What needs to be done → Return each line of the entries that mentions the word "organism".

[[ Supplied material, beginning ]]

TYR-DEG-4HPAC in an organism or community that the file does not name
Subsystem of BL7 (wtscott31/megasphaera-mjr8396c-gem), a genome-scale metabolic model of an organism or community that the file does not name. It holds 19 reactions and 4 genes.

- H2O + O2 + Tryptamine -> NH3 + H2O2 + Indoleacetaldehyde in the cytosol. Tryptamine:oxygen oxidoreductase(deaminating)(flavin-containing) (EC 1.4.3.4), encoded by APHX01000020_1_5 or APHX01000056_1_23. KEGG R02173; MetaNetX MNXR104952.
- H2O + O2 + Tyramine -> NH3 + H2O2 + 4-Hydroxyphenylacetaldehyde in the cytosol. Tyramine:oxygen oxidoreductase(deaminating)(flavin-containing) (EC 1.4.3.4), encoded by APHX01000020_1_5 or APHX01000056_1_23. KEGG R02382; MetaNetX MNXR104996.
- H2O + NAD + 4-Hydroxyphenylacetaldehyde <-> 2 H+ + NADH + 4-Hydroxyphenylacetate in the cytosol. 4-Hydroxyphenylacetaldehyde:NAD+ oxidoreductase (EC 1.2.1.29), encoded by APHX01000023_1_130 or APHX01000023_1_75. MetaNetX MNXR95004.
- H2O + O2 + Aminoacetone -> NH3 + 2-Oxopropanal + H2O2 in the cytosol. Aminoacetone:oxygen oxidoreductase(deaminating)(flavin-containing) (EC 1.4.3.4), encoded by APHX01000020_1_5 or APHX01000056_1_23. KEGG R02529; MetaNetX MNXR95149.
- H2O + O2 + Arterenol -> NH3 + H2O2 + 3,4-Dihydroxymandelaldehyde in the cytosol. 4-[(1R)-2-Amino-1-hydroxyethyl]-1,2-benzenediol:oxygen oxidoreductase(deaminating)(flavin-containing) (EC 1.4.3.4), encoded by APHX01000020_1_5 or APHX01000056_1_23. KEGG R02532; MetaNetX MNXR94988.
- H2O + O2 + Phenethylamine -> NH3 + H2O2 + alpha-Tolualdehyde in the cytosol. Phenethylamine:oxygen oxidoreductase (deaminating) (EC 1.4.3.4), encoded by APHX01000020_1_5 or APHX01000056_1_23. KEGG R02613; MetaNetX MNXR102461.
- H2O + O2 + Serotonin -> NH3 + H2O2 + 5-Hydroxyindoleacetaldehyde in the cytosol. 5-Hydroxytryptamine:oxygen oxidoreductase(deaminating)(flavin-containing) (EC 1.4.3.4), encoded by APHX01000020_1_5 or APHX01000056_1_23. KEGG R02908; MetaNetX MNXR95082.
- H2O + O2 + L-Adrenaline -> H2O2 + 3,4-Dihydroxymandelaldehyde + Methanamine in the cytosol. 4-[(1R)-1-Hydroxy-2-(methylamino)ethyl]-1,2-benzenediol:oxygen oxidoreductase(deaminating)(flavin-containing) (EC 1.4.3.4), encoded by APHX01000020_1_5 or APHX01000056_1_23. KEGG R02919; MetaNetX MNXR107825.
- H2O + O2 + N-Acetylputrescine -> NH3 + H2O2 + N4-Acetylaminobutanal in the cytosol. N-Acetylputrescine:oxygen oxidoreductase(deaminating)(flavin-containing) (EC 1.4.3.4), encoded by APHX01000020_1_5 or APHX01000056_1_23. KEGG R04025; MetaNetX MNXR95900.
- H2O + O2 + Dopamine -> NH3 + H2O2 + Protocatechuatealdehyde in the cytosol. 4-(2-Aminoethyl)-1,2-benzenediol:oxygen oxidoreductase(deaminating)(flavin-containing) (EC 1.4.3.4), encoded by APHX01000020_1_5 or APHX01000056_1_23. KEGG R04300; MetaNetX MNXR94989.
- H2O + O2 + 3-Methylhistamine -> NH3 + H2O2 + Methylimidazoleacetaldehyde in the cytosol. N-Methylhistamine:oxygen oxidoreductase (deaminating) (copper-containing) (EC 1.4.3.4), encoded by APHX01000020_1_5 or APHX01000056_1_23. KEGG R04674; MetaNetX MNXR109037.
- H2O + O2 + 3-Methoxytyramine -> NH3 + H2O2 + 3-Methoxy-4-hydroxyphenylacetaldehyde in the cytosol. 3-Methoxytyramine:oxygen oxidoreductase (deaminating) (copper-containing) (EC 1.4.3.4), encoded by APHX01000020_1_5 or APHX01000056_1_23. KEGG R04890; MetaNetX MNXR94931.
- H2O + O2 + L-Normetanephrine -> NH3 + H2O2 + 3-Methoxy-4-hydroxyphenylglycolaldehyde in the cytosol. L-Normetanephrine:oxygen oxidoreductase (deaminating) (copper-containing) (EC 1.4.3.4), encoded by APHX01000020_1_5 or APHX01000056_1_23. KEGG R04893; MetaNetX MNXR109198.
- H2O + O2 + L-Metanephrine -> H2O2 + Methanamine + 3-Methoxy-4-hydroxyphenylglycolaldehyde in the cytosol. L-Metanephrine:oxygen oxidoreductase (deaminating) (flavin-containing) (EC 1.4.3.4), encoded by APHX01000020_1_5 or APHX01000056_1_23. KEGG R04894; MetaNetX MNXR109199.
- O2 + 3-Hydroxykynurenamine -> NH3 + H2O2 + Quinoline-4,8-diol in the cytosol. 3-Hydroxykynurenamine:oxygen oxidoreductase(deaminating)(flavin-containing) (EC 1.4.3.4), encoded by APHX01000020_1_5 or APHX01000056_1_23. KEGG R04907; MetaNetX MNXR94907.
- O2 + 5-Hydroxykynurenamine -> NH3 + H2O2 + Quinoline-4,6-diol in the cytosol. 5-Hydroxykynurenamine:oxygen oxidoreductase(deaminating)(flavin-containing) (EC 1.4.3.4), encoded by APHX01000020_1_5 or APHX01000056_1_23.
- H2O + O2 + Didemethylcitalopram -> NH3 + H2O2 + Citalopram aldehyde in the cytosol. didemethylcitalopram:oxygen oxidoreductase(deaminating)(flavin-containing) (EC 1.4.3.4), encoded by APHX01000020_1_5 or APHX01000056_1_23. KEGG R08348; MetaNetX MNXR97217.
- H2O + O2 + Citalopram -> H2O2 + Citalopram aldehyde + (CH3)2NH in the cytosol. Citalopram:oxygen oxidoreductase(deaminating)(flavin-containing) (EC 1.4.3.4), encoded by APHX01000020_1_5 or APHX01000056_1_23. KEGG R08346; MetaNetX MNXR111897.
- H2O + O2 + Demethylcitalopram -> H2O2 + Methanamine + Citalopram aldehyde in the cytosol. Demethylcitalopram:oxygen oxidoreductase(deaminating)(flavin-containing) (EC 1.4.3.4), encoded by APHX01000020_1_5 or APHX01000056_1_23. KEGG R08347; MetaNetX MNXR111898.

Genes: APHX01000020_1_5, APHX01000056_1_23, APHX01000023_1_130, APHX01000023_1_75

[[ Supplied material, end ]]

Exercise output →
TYR-DEG-4HPAC in an organism or community that the file does not name
Subsystem of BL7 (wtscott31/megasphaera-mjr8396c-gem), a genome-scale metabolic model of an organism or community that the file does not name. It holds 19 reactions and 4 genes.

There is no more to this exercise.